Specificity of the degradation of selected candidates for the Wnt/GSK3 signaling pathway destruction complex. (A) GID does not inhibit the activity of GSK3β toward all protein targets in Xenopus egg extracts. GID blocked the degradation of β-catenin but not the mobility shift of Tau or the degradation of Myc protein. Lanes: −, 1× XB buffer added in the reaction as a negative control; Li, 25 mM LiCl; GID, 0.8 μM GID. (B) Selected proteolytic candidates of the Wnt/GSK3 signaling pathway were incubated in the Xenopus egg extract with various inhibitors of the destruction complex. The degradation of Li/GID-positive proteins was rescued by all of the Wnt pathway activators, whereas Li-Only-positive genes were not. Lanes: −, 1× XB buffer added in the reaction as a negative control; LiCl, 25 mM LiCl; GID, 0.8 μM GID; dnGSK3β, 0.3 μM dominant-negative GSK3β (kinase dead); AxΔRGS, 0.2 μM Axin protein missing the RGS domain (which binds to APC); Dsh, 0.2 μM recombinant Dishevelled protein. (C) Wnt-dependent protein stabilization in Xenopus embryos. mRNA encoding one of the target proteins indicated was injected into one of the ventral blastomeres of the 4-cell-stage embryo along with Myc-EGFP mRNA as a nontarget control. Cells were also coinjected with either Wnt8 mRNA or a control mRNA. Filled arrowheads: β-catenin and target proteins; open arrowhead: Myc-EGFP.

Fig. 5.

A model for the expanded canonical Wnt/GSK3 signaling pathway.

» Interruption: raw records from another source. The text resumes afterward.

MapMan bin: Cell division
Species: Beta vulgaris subsp. vulgaris
Database: MapMan bin assignment (MapMan store resource 534)
Identifier: 13
Child terms with annotated genes: Cell division > DNA replication (106); Cell division > cell cycle organisation (151); Cell division > meiotic recombination (66); Cell division > cytokinesis (77); Cell division > plastid division (27); Cell division > mitochondrion/peroxisome binary fission (12); Cell division > peroxisome de novo formation (4); Cell division > asymmetric cell division (9); Cell division > endoreduplication (2)

Cell division > DNA replication (106):
- bv1_000850_yodk
- bv1_004470_uddn
- bv1_007540_sqeh
- bv1_009820_iirh
- bv1_009860_nnzz
- bv1_010160_ydsd
- bv1_013480_gkri
- bv1_013500_fscp
- bv1_022000_pmfj
- bv2_024430_fkgw
- bv2_024770_rikn
- bv2_024960_gfof
- bv2_027220_xpde
- bv2_029200_qosc
- bv2_030060_fhkw
- bv2_031470_kwsc
- bv2_034790_kksz
- bv2_035360_xonn
- bv2_040150_zfnx
- bv2_041560_pgoi
- bv2_046450_hpqg
- bv3_049970_daun
- bv3_054390_koft
- bv3_058290_paan
- bv3_060210_uchu
- bv3_061270_euhf
- bv3_062120_rmwz
- bv3_062870_cwiw
- bv3_063000_uduc
- bv3_066990_jrqm
- bv4_072530_migu
- bv4_073950_cngd
- bv4_074240_znsr
- bv4_074840_wwrw
- bv4_076290_hmfk
- bv4_078990_rjdw
- bv4_081170_ionk
- bv4_085280_doyk
- bv4_085330_tpym
- bv4_085640_wnwd
- bv4_089570_dyho
- bv4_090990_rsjk
- bv4_096030_jjfa
- bv5_098940_cjzq
- bv5_100920_pzau
- bv5_107480_tgxq
- bv5_116550_ehtu
- bv5_119670_dfsf
- bv5_120290_guss
- bv5_120950_ckay
- bv5_121570_njdo
- bv5_121750_juqn
- bv5_123610_jppx
- bv5_125990_mjrw
- bv5_126970_ryox
- bv6_127870_crju
- bv6_132480_qdnd
- bv6_133090_trtp
- bv6_139950_kpzz
- bv6_143040_jady
- bv6_144590_orph
- bv6_149580_tsoi
- bv6_150500_jfqg
- bv6_151510_nyfe
- bv6_154090_akrq
- bv6_154520_fqdr
- bv7_162030_omgs
- bv7_162700_jaou
- bv7_170100_tnms
- bv7_172450_whas
- bv7_172850_napa
- bv7_172880_jzon
- bv7_173700_gthp
- bv7_176050_wshp
- bv7_176430_keje
- bv7_178160_maqt
- bv7_179760_tmaj
- bv8_188560_unzu
- bv8_192560_chpa
- bv8_198110_gyst
- bv8_198540_yocn
- bv8_199130_zgfs
- bv8_201200_fgfn
- bv9_205840_xrft
- bv9_206940_fsam
- bv9_212000_hoaf
- bv9_214110_qsgt
- bv9_215510_gqjt
- bv9_216860_tmjz
- bv9_218640_zzkt
- bv9_219000_cjze
- bv_002750_jnue
- bv_003110_wnzs
- bv_003600_wirm
- bv_004710_rxos
- bv_004770_dodw
- bv_007520_szfd
- bv_008590_puhr
- bv_010810_cqdx
- bv_012480_pxer
- bv_015140_pxco
- bv_015210_ydnm
- bv_017960_cdux
- bv_024040_cayc
- bv_027850_uxfz
- bv_033410_upeq

Cell division > cell cycle organisation (151):
bv2_043610_fsxe bv4_076370_auik bv5_117670_mjdf bv6_135070_zhft bv9_223100_csyj bv_035650_hwuw bv6_130560_fdjm bv7_178630_sunn bv5_123620_aoyx bv1_007000_kfwm bv6_130770_ktyo bv2_039030_gjzu bv7_164020_qixy bv6_151570_ymdg bv2_024990_kncu bv4_072710_idnf bv_003820_kwze bv4_091840_cgaj bv4_083180_rwax bv2_047000_ezac bv2_046400_ffkq bv5_116090_akaz bv9_224350_gwah bv1_018480_fjgi bv5_120340_ugnh
bv7_171540_trqg bv9_220500_yszy bv5_112070_reoj bv1_020800_gkwx bv3_063350_hhcj bv9_220810_gzwu bv8_196250_rxmu bv5_118130_rkdz bv4_094950_nxzn bv4_073330_aipp bv1_022190_dxhq bv9_209090_cuqy bv7_173980_pzan bv4_078040_ouej bv8_181160_tcro bv9_225480_kcss bv4_078300_oxgy bv6_142360_doog bv3_067040_qmhg bv1_004990_xodh bv1_015310_widp bv5_112240_yopz bv6_151410_rtzw bv8_189660_pqak bv8_189850_xiwp
bv4_088600_uoqg bv5_105160_rjdd bv1_013800_omfh bv_008330_udnk bv7_168430_nfdn bv9_224180_fmcp bv5_103510_qqcc bv_028500_ujat bv2_026020_neqg bv6_155920_sgpn bv1_017520_rzoc bv2_038440_rumg bv5_110640_gugq bv8_184340_ctms bv5_121200_afwf bv6_130760_hwmz bv9_205820_ywnd bv6_128120_yfds bv1_022750_mgnp bv8_197920_ekmt bv4_081550_xsis bv4_079360_xhxe bv_003460_phqp bv3_063220_kfcg bv4_074610_dwrs
bv3_062660_ecfo bv4_074110_naky bv8_195480_umzi bv4_081320_zcno bv7_170920_rwnw bv1_000250_wqjx bv1_007640_pnec bv1_015630_umuy bv4_081110_sjor bv2_032000_mewc bv4_085610_ikwo bv9_223040_jzqa bv9_205190_dxpd bv6_128100_wtwr bv5_111790_uejn bv6_155570_rpmu bv8_196780_gare bv5_103190_pxka bv3_060560_joyq bv4_081100_dycn bv1_000800_agef bv5_112970_tddz bv_011930_woyu bv9_205210_rktd bv6_153520_poum
bv8_200680_gmst bv6_145910_eonm bv3_059510_yhoo bv8_192040_ttuh bv2_031360_tini bv_012080_sqjh bv5_106350_jqor bv8_196820_shcg bv9_220660_ijex bv9_212530_xpys bv1_008180_fgku bv7_163150_tchj bv1_001950_ekgh bv2_023580_ooek bv4_074410_gdcm bv3_058990_amoc bv6_148130_mrmk bv9_210460_fsmg bv6_153260_nnfj bv1_011700_ctky bv4_090500_dskx bv3_063360_optt bv5_116210_auzg bv2_038700_tnki bv4_088610_kmwz
bv_002970_mrqh bv1_013710_uqrf bv8_199840_gsis bv2_044710_ixdx bv1_020330_noer bv1_013760_gxde bv5_101290_ndyc bv3_051580_nsrj bv_010490_nmyu bv6_138970_wzii bv2_045710_hsew bv7_167530_nyhw bv4_093710_ihwc bv2_031880_ghua bv9_204150_rcpc bv3_050110_uqsj bv7_170910_tctt bv8_183660_jrnz bv4_075690_qxzm bv2_046770_atcw bv_008650_oxxg bv1_020320_gttr bv2_045640_ehzx bv9_218720_kmok bv6_127410_inos
bv_004440_xdnd

Cell division > meiotic recombination (66):
bv1_001310_nkgu, bv1_001770_morm, bv1_004630_ttyz, bv1_005510_iqjh, bv1_005520_hqts, bv1_009160_wiwh, bv1_009610_srpg, bv1_018960_ecjz, bv1_019960_nucf, bv2_023810_guyf, bv2_034790_kksz, bv2_047480_nrwu, bv3_050530_recp, bv3_053830_xwqx, bv3_054980_dseq, bv3_056540_wfoq, bv3_061620_yyyz, bv3_065300_srtx, bv3_065520_ecre, bv3_066880_janp, bv3_068290_fqpc, bv4_071050_cxsa, bv4_078790_iupg, bv4_084980_tyxm, bv4_089300_wujk,
bv4_090160_esjg, bv4_093170_wquw, bv4_096940_ykox, bv5_102690_xfmx, bv5_103340_dmai, bv5_107480_tgxq, bv5_113540_cjmy, bv5_117770_mjeu, bv5_118170_kcqo, bv5_118970_rarm, bv5_123610_jppx, bv5_124730_iijz, bv6_130410_zjni, bv6_131960_mqfi, bv6_133530_qkag, bv6_135740_xdqr, bv6_142210_nhoz, bv6_143500_xcmy, bv6_148080_carm, bv6_148720_sqho, bv6_150620_kxxz, bv6_150910_irkf, bv7_158080_wxiy, bv7_163060_iozx, bv7_168140_qecz,
bv7_175190_pdhi, bv7_177060_azqq, bv7_180020_dtgp, bv8_183240_pyss, bv8_187690_rjam, bv8_188820_pifa, bv8_191360_puqa, bv8_198540_yocn, bv9_208740_spzu, bv9_210790_dmkr, bv9_219470_mphn, bv_000640_pqff, bv_006340_sqmq, bv_009600_zhrh, bv_010810_cqdx, bv_014390_nqsi

Cell division > cytokinesis (77):
bv5_124910_htdn bv3_069730_ppkh bv7_171450_itwi bv7_167050_cteq bv_008830_aytx bv2_039570_marx bv9_223870_upwx bv_007810_nznd bv8_186720_sdhx bv3_048740_xepe bv4_081480_fmng bv6_142390_kqpa bv1_015560_ncfe bv_013170_zddm bv5_101640_thfj bv2_045900_tfmt bv9_202260_yfck bv5_126730_qgso bv9_218530_cphe bv1_017160_iwfe bv2_032910_fdft bv_000340_yrnu bv_004310_eiqd bv1_003060_ooez bv2_042700_yrxc
bv_001760_fiqs bv4_092220_pdgr bv7_176770_rsyi bv8_199500_unnr bv1_005480_gweg bv8_199370_ouqu bv9_207310_dnmp bv6_142240_neij bv5_123790_tnjc bv4_080720_kgxf bv9_220310_yupi bv9_203870_ycxw bv3_056440_suss bv8_187590_wmgy bv5_110820_pyue bv8_191050_msor bv4_089140_gorj bv1_004190_pnzx bv4_083900_ukck bv4_071270_mqwu bv1_019300_wekc bv7_166850_sqkr bv1_004330_arou bv8_183730_khaj bv1_014850_ptsn
bv6_127450_xmmx bv7_166870_oxnq bv1_003910_jemf bv1_019150_keap bv3_058860_ccxu bv9_208130_euhx bv2_037230_zfii bv5_101960_gguq bv7_162350_hsrq bv7_157410_wdnd bv_037650_aheo bv6_151350_joze bv1_020270_otir bv3_067560_hyse bv5_100010_onxe bv3_052970_wcif bv6_155320_fduu bv8_197680_cuiy bv3_055590_wkkm bv5_099710_wepq bv5_126400_pcwo bv4_097340_kxzf bv9_220340_krkc bv5_126620_qxaw bv3_052030_adni
bv6_138270_oasy bv_006530_uura

Cell division > plastid division (27):
- bv8_182320_drtj
- bv8_190220_wrie
- bv9_218070_xnyk
- bv_002740_jipx
- bv2_034200_yuhq
- bv3_053460_yscr
- bv5_126230_mnto
- bv4_074920_ojdg
- bv9_216950_exsy
- bv9_206700_sciy
- bv5_118290_jpxi
- bv3_064850_sejw
- bv_015690_uowm
- bv3_052560_eytp
- bv6_137540_ixie
- bv7_167760_ufpc
- bv_001720_pexn
- bv6_131660_kqsk
- bv7_163090_qyhx
- bv5_117570_mdxg
- bv7_159540_mdin
- bv_006140_okpf
- bv4_089330_fnur
- bv8_202090_scii
- bv6_153110_ocei
- bv1_006120_oaxr
- bv8_185280_aakm

Cell division > mitochondrion/peroxisome binary fission (12):
bv9_221380_fxzg bv2_029530_haur bv4_081560_rjnz bv2_044740_efmk bv6_134060_msid bv3_062540_eapt bv1_020130_eqxy bv4_094740_wpfg bv7_170760_soum bv9_218040_umxe bv2_044820_qpri bv7_158030_sxpk

Cell division > peroxisome de novo formation (4):
- bv1_020070_ajnf
- bv8_187420_pgzn
- bv9_217620_umey
- bv_029210_qmec

Cell division > asymmetric cell division (9):
bv1_017720_jmcm, bv2_031490_pjkt, bv3_052480_tozd, bv5_107610_zwhi, bv5_113550_oqpy, bv7_165840_echw, bv7_170170_mxxr, bv7_171210_khso, bv_002150_hdxy

Cell division > endoreduplication (2):
bv4_072100_srog bv7_179500_kggs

Binding of Wnt proteins to receptors triggers canonical (β-catenin and destruction complex dependent) or noncanonical (β-catenin and the destruction complex independent) Wnt signaling. In the canonical Wnt signaling pathway, the stability of β-catenin is controlled by destruction complex composed by GSK3, APC, and Axin, etc. In addition to β-catenin, the degradation of many different proteins in various functional classes is regulated by the destruction complex and Wnt receptor signaling.